• EXERCISE DESCRIPTION: Lines from the one containing "3-(6'-Methylthio)hexylmalic acid =>" through the end of the material below should be given again exactly, with no others.

--------------------------------

8. 12-methyl-tridecanoyl-ACP[acyl-carrier-protein] transferase, EC 2.3.1.180
   12-methyl-tridecanoyl-ACP + Coenzyme A <=> acyl carrier protein + fa1coa,Iso-C14:0 CoA Isotetradecanoyl-CoA  (cytosol)
   Genes: A20_RS07385

9. 3-methylbutanoyl-CoA[acyl-carrier-protein] transferase, EC 2.3.1.180
   acyl carrier protein + Isovaleryl-CoA <=> 3-methylbutanoyl-ACP,isovaleryl-ACP + Coenzyme A  (cytosol)
   Genes: A20_RS07385

10. hexadecanoyl-ACP[acyl-carrier-protein] transferase, EC 2.3.1.180
   Coenzyme A + Palmitoyl-ACP (n-C16:0ACP) <=> acyl carrier protein + Palmitoyl-CoA (n-C16:0CoA)  (cytosol)
   Genes: A20_RS07385

11. stearyl-ACP[acyl-carrier-protein] transferase, EC 2.3.1.180
   Coenzyme A + Octadecanoyl-ACP (n-C18:0ACP) <=> acyl carrier protein + Stearoyl-CoA (n-C18:0CoA)  (cytosol)
   Genes: A20_RS07385

12. tetradecanoyl-ACP[acyl-carrier-protein] transferase, EC 2.3.1.180
   Coenzyme A + Myristoyl-ACP (n-C14:0ACP) <=> acyl carrier protein + Tetradecanoyl-CoA (n-C14:0CoA)  (cytosol)
   Genes: A20_RS07385

13. myristoyl-1-acylglycerol-3-phosphate O-acyltransferase, EC 2.3.1.51
   1-tetradecanoyl-sn-glycerol 3-phosphate + Tetradecanoyl-CoA (n-C14:0CoA) => Coenzyme A + 1,2-ditetradecanoyl-sn-glycerol 3-phosphate  (cytosol)
   Genes: A20_RS05675

14. CDP-diacylglycerol synthetase (n-C14:0), EC 2.7.7.41
   CTP + proton + 1,2-ditetradecanoyl-sn-glycerol 3-phosphate => CDP-1,2-ditetradecanoylglycerol + Diphosphate  (cytosol)
   Genes: A20_RS08275

15. Phosphatidylglycerol synthase (n-C14:0), EC 2.7.8.5
   CDP-1,2-ditetradecanoylglycerol + Glycerol 3-phosphate => CMP + proton + Phosphatidylglycerophosphate (ditetradecanoyl, n-C14:0)  (cytosol)
   Genes: A20_RS09070

16. phosphatidylglycerol phosphate phosphatase (n-C14:0), EC 3.1.3.27
   Water + Phosphatidylglycerophosphate (ditetradecanoyl, n-C14:0) => Phosphatidylglycerol (ditetradecanoyl, n-C14:0) + hydrogenphosphate  (cytosol)
   Genes: A20_RS07715

17. myristoyl-cardiolipin synthase, EC 2.7.8.-
   2 Phosphatidylglycerol (ditetradecanoyl, n-C14:0) <=> cardiolipin (tetratetradecanoyl, n-C14:0) + Glycerol  (cytosol)
   Genes: A20_RS04600

18. palmitoyl-cardiolipin synthase, EC 2.7.8.-
   2 Phosphatidylglycerol (dihexadecanoyl, n-C16:0) <=> cardiolipin (tetrahexadecanoyl, n-C16:0) + Glycerol  (cytosol)
   Genes: A20_RS04600

19. stearoyl-cardiolipin synthase, EC 2.7.8.-
   2 Phosphatidylglycerol (dioctadecanoyl, n-C18:0) <=> cardiolipin (tetraoctadecanoyl, n-C18:0) + Glycerol  (cytosol)
   Genes: A20_RS04600

20. anteisopentadecanoyl-cardiolipin synthase, EC 2.7.8.-
   2 Phosphatidylglycerol (12-methyl-tetradecanoyl, anteiso-C15) <=> cardiolipin (12-methyl-tetradecanoyl, anteiso-C15) + Glycerol  (cytosol)
   Genes: A20_RS04600

21. anteisoheptadecanoyl-cardiolipin synthase, EC 2.7.8.-
   2 Phosphatidylglycerol (14-methyl-hexadecanoyl, anteiso-C17) <=> cardiolipin (14-methyl-hexadecanoyl, anteiso-C17) + Glycerol  (cytosol)
   Genes: A20_RS04600

22. isotetradecanoyl-cardiolipin synthase, EC 2.7.8.-
   2 Phosphatidylglycerol (12-methyltridecanoyl, iso-C14) <=> cardiolipin (12-methyl-tridecanoyl, iso-C14) + Glycerol  (cytosol)
   Genes: A20_RS04600

23. isopentadecanoyl-cardiolipin synthase, EC 2.7.8.-
   2 Phosphatidylglycerol (13-methyltetradecanoyl, iso-C15) <=> cardiolipin (13-methyl-tetradecanoyl, iso-C15) + Glycerol  (cytosol)
   Genes: A20_RS04600

24. isohexadecanoyl-cardiolipin synthase, EC 2.7.8.-
   2 Phosphatidylglycerol (14-methylpentadecanoyl, iso-C16) <=> cardiolipin (14-methyl-pentadecanoyl, iso-C16) + Glycerol  (cytosol)
   Genes: A20_RS04600

25. isoheptadecanoyl-cardiolipin synthase, EC 2.7.8.-
   2 Phosphatidylglycerol (15-methyl-hexadecanoyl, iso-C17) <=> cardiolipin (15-methyl-hexadecanoyl, iso-C17) + Glycerol  (cytosol)
   Genes: A20_RS04600

26. Glycerol dehydrogenase, EC 1.1.1.6
   Glycerol + Nicotinamide adenine dinucleotide => glycerone + proton + Nicotinamide adenine dinucleotide - reduced  (cytosol)
   Genes: A20_RS08565

27. Glycerol Kinase, EC 2.7.1.30
   ATP + Glycerol => ADP + Glycerol 3-phosphate + proton  (cytosol)
   Genes: A20_RS06855

28. glycerol-3-phosphate acyltransferase (C12:0), EC 2.3.1.15
   Dodecanoyl-ACP (n-C12:0ACP) + Glycerol 3-phosphate => 1-acyl-sn-glycerol 3-phosphate(2-) + acyl carrier protein  (cytosol)
   Genes: A20_RS00255 and A20_RS03595

29. 1-tetradecanoyl-sn-glycerol 3-phosphate O-acyltransferase (n-C12:0), EC 2.3.1.51
   1-acyl-sn-glycerol 3-phosphate(2-) + Dodecanoyl-ACP (n-C12:0ACP) => acyl carrier protein + 1,2-didodecanoyl-sn-glycerol 3-phosphate  (cytosol)
   Genes: A20_RS05675

30. CDP-diacylglycerol synthetase (n-C12:0), EC 2.7.7.41
   CTP + proton + 1,2-didodecanoyl-sn-glycerol 3-phosphate => CDP-1,2-didodecanoylglycerol + Diphosphate  (cytosol)
   Genes: A20_RS08275

31. Phosphatidylglycerol synthase (n-C12:0), EC 2.7.8.5
   CDP-1,2-didodecanoylglycerol + Glycerol 3-phosphate => CMP + proton + Phosphatidylglycerophosphate (didodecanoyl, n-C12:0)  (cytosol)
   Genes: A20_RS09070

32. phosphatidylglycerol phosphate phosphatase (n-C14:0), EC 3.1.3.27
   Water + Phosphatidylglycerophosphate (didodecanoyl, n-C12:0) => Phosphatidylglycerol (didodecanoyl, n-C12:0) + hydrogenphosphate  (cytosol)
   Genes: A20_RS07715

33. glycerol-3-phosphate acyltransferase (C14:0), EC 2.3.1.15
   Glycerol 3-phosphate + Myristoyl-ACP (n-C14:0ACP) => 1-tetradecanoyl-sn-glycerol 3-phosphate + acyl carrier protein  (cytosol)
   Genes: A20_RS03595 and A20_RS00255

34. 1-tetradecanoyl-sn-glycerol 3-phosphate O-acyltransferase (n-C14:0), EC 2.3.1.51
   1-tetradecanoyl-sn-glycerol 3-phosphate + Myristoyl-ACP (n-C14:0ACP) => acyl carrier protein + 1,2-ditetradecanoyl-sn-glycerol 3-phosphate  (cytosol)
   Genes: A20_RS05675

35. glycerol-3-phosphate acyltransferase (C14:1), EC 2.3.1.15
   Glycerol 3-phosphate + cis-tetradec-7-enoyl-[acyl-carrier protein] (n-C14:1) => 1-tetradec-7-enoyl-sn-glycerol 3-phosphate + acyl carrier protein  (cytosol)
   Genes: A20_RS00255 and A20_RS03595

36. 1-tetradec-7-enoyl-sn-glycerol 3-phosphate O-acyltransferase (n-C14:1), EC 2.3.1.51
   1-tetradec-7-enoyl-sn-glycerol 3-phosphate + cis-tetradec-7-enoyl-[acyl-carrier protein] (n-C14:1) => acyl carrier protein + 1,2-ditetradec-7-enoyl-sn-glycerol 3-phosphate  (cytosol)
   Genes: A20_RS05675

37. CDP-diacylglycerol synthetase (n-C14:1), EC 2.7.7.41
   CTP + proton + 1,2-ditetradec-7-enoyl-sn-glycerol 3-phosphate => CDP-1,2-ditetradec-7-enoylglycerol + Diphosphate  (cytosol)
   Genes: A20_RS08275

38. Phosphatidylglycerol synthase (n-C14:1), EC 2.7.8.5
   CDP-1,2-ditetradec-7-enoylglycerol + Glycerol 3-phosphate => CMP + proton + Phosphatidylglycerophosphate (ditetradec-7-enoyl, n-C14:1)  (cytosol)
   Genes: A20_RS09070

39. phosphatidylglycerol phosphate phosphatase (n-C14:1), EC 3.1.3.27
   Water + Phosphatidylglycerophosphate (ditetradec-7-enoyl, n-C14:1) => Phosphatidylglycerol (ditetradec-7-enoyl, n-C14:1) + hydrogenphosphate  (cytosol)
   Genes: A20_RS07715

40. glycerol-3-phosphate acyltransferase (C16:0), EC 2.3.1.15
   Glycerol 3-phosphate + Palmitoyl-ACP (n-C16:0ACP) => 1-hexadecanoyl-sn-glycerol 3-phosphate + acyl carrier protein  (cytosol)
   Genes: A20_RS00255 and A20_RS03595

41. palmitoyl-1-acylglycerol-3-phosphate O-acyltransferase, EC 2.3.1.51
   1-hexadecanoyl-sn-glycerol 3-phosphate + Palmitoyl-CoA (n-C16:0CoA) => Coenzyme A + 1,2-dihexadecanoyl-sn-glycerol 3-phosphate  (cytosol)
   Genes: A20_RS05675

42. CDP-diacylglycerol synthetase (n-C16:0), EC 2.7.7.41
   CTP + proton + 1,2-dihexadecanoyl-sn-glycerol 3-phosphate => CDP-1,2-dihexadecanoylglycerol + Diphosphate  (cytosol)
   Genes: A20_RS08275

43. Phosphatidylglycerol synthase (n-C16:0), EC 2.7.8.5
   CDP-1,2-dihexadecanoylglycerol + Glycerol 3-phosphate => CMP + proton + Phosphatidylglycerophosphate (dihexadecanoyl, n-C16:0)  (cytosol)
   Genes: A20_RS09070

44. phosphatidylglycerol phosphate phosphatase (n-C16:0), EC 3.1.3.27
   Water + Phosphatidylglycerophosphate (dihexadecanoyl, n-C16:0) => Phosphatidylglycerol (dihexadecanoyl, n-C16:0) + hydrogenphosphate  (cytosol)
   Genes: A20_RS07715

45. 1-hexadecanoyl-sn-glycerol 3-phosphate O-acyltransferase (n-C16:0), EC 2.3.1.51
   1-hexadecanoyl-sn-glycerol 3-phosphate + Palmitoyl-ACP (n-C16:0ACP) => acyl carrier protein + 1,2-dihexadecanoyl-sn-glycerol 3-phosphate  (cytosol)
   Genes: A20_RS05675

46. glycerol-3-phosphate acyltransferase (C16:1), EC 2.3.1.15
   Glycerol 3-phosphate + cis-hexadec-9-enoyl-[acyl-carrier protein] (n-C16:1) => 1-hexadec-9-enoyl-sn-glycerol 3-phosphate + acyl carrier protein  (cytosol)
   Genes: A20_RS03595 and A20_RS00255
Streptomycin biosynthesis in Gardnerella vaginalis
Subsystem of 2702.154 (emmamglass/bacterialvaginosis_interactions), a genome-scale metabolic model of Gardnerella vaginalis. It holds 6 reactions and 11 genes.
The model file names no subsystems; reactions are grouped by the subsystem or pathway that their identifiers have in BiGG, VMH, KEGG or MetaCyc.

reaction | equation | compartment | EC | gene rule | PMID
rxn34232_c: Hexokinase | ATP + D-Glucose ⇌ D-glucose-6-phosphate + ADP + H+ | cytosol | 2.7.1.1, 2.7.1.2 | cth:Cthe_0390 or pmo:Pmob_0855 or gvg:HMPREF0421_20174 or ocn:CUC15_11235 or tto:Thethe_01622 or gvg:HMPREF0421_20897 | -
rxn38174_c: 1D-myo-inositol-3-phosphate lyase (isomerizing) | 6-O-phosphonato-alpha-D-glucopyranose → Inositol 3-phosphate | cytosol | 5.5.1.4 | gvh:HMPREF9231_1287 | -
rxn28001_c: Myo-Inositol-1(Or 4)-Monophosphatase | Inositol 3-phosphate + H2O → Phosphate + L-Inositol | cytosol | 3.1.3.25 | gvg:HMPREF0421_20796 | -
rxn33715_c: Dttp:Alpha-D-Glucose-1-Phosphate Thymidylyltransferase | TTP + Glucose-1-phosphate ⇌ PPi + dTDPglucose | cytosol | 2.7.7.24 | gvg:HMPREF0421_20399 | -
rxn33182_c: Dtdp-Glucose 4,6-Dehydratase | dTDPglucose → dTDP-4-oxo-6-deoxy-D-glucose + H2O | cytosol | 4.2.1.46 | gvh:HMPREF9231_1155 | -
rxn02000_c: dTDP-4-dehydro-6-deoxy-D-glucose 3,5-epimerase | dTDP-4-oxo-6-deoxy-D-glucose ⇌ dTDP-4-oxo-L-rhamnose | cytosol | 5.1.3.13 | mhos:CXR34_13810 | -
Glucosinolate biosynthesis in an organism or community that the file does not name
Subsystem of Automatically generated from KEGG database (eljungqvist/eciGEL), a genome-scale metabolic model of an organism or community that the file does not name. It holds 12 reactions and 1 gene.

1. 2-(2'-methylthio)ethylmalate hydroxymutase, EC 4.2.1.170
   2-(2'-Methylthio)ethylmalic acid => 3-(2'-Methylthio)ethylmalic acid  (cytosol)
   Genes: IB49_05160
   Note: Included by getKEGGModelForOrganism (using HMMs)

2. 2-(2'-methylthio)ethylmalate hydroxymutase (reversible), EC 4.2.1.170
   3-(2'-Methylthio)ethylmalic acid => 2-(2'-Methylthio)ethylmalic acid  (cytosol)
   Genes: IB49_05160
   Note: Included by getKEGGModelForOrganism (using HMMs)

3. 2-(3'-methylthio)propylmalate hydroxymutase, EC 4.2.1.170
   2-(3'-Methylthio)propylmalic acid => 3-(3'-Methylthio)propylmalic acid  (cytosol)
   Genes: IB49_05160
   Note: Included by getKEGGModelForOrganism (using HMMs)

4. 2-(3'-methylthio)propylmalate hydroxymutase (reversible), EC 4.2.1.170
   3-(3'-Methylthio)propylmalic acid => 2-(3'-Methylthio)propylmalic acid  (cytosol)
   Genes: IB49_05160
   Note: Included by getKEGGModelForOrganism (using HMMs)

5. 2-(3'-methylthio)butylmalate hydroxymutase, EC 4.2.1.170
   2-(4'-Methylthio)butylmalic acid => 3-(4'-Methylthio)butylmalic acid  (cytosol)
   Genes: IB49_05160
   Note: Included by getKEGGModelForOrganism (using HMMs)

6. 2-(3'-methylthio)butylmalate hydroxymutase (reversible), EC 4.2.1.170
   3-(4'-Methylthio)butylmalic acid => 2-(4'-Methylthio)butylmalic acid  (cytosol)
   Genes: IB49_05160
   Note: Included by getKEGGModelForOrganism (using HMMs)

7. 2-(3'-methylthio)pentylmalate hydroxymutase, EC 4.2.1.170
   2-(5'-Methylthio)pentylmalic acid => 3-(5'-Methylthio)pentylmalic acid  (cytosol)
   Genes: IB49_05160
   Note: Included by getKEGGModelForOrganism (using HMMs)

8. 2-(3'-methylthio)pentylmalate hydroxymutase (reversible), EC 4.2.1.170
   3-(5'-Methylthio)pentylmalic acid => 2-(5'-Methylthio)pentylmalic acid  (cytosol)
   Genes: IB49_05160
   Note: Included by getKEGGModelForOrganism (using HMMs)

9. 2-(3'-methylthio)hexylmalate hydroxymutase, EC 4.2.1.170
   2-(6'-Methylthio)hexylmalic acid => 3-(6'-Methylthio)hexylmalic acid  (cytosol)
   Genes: IB49_05160
   Note: Included by getKEGGModelForOrganism (using HMMs)

10. 2-(3'-methylthio)hexylmalate hydroxymutase (reversible), EC 4.2.1.170
   3-(6'-Methylthio)hexylmalic acid => 2-(6'-Methylthio)hexylmalic acid  (cytosol)
   Genes: IB49_05160
   Note: Included by getKEGGModelForOrganism (using HMMs)

11. 2-(3'-methylthio)heptylmalate hydroxymutase, EC 4.2.1.170
   2-(7'-Methylthio)heptylmalic acid => 3-(7'-Methylthio)heptylmalic acid  (cytosol)
   Genes: IB49_05160
   Note: Included by getKEGGModelForOrganism (using HMMs)

12. 2-(3'-methylthio)heptylmalate hydroxymutase (reversible), EC 4.2.1.170
   3-(7'-Methylthio)heptylmalic acid => 2-(7'-Methylthio)heptylmalic acid  (cytosol)
   Genes: IB49_05160
   Note: Included by getKEGGModelForOrganism (using HMMs)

--------------------------------

• OUTPUT OF THE TASK:
   3-(6'-Methylthio)hexylmalic acid => 2-(6'-Methylthio)hexylmalic acid  (cytosol)
   Genes: IB49_05160
   Note: Included by getKEGGModelForOrganism (using HMMs)

11. 2-(3'-methylthio)heptylmalate hydroxymutase, EC 4.2.1.170
   2-(7'-Methylthio)heptylmalic acid => 3-(7'-Methylthio)heptylmalic acid  (cytosol)
   Genes: IB49_05160
   Note: Included by getKEGGModelForOrganism (using HMMs)

12. 2-(3'-methylthio)heptylmalate hydroxymutase (reversible), EC 4.2.1.170
   3-(7'-Methylthio)heptylmalic acid => 2-(7'-Methylthio)heptylmalic acid  (cytosol)
   Genes: IB49_05160
   Note: Included by getKEGGModelForOrganism (using HMMs)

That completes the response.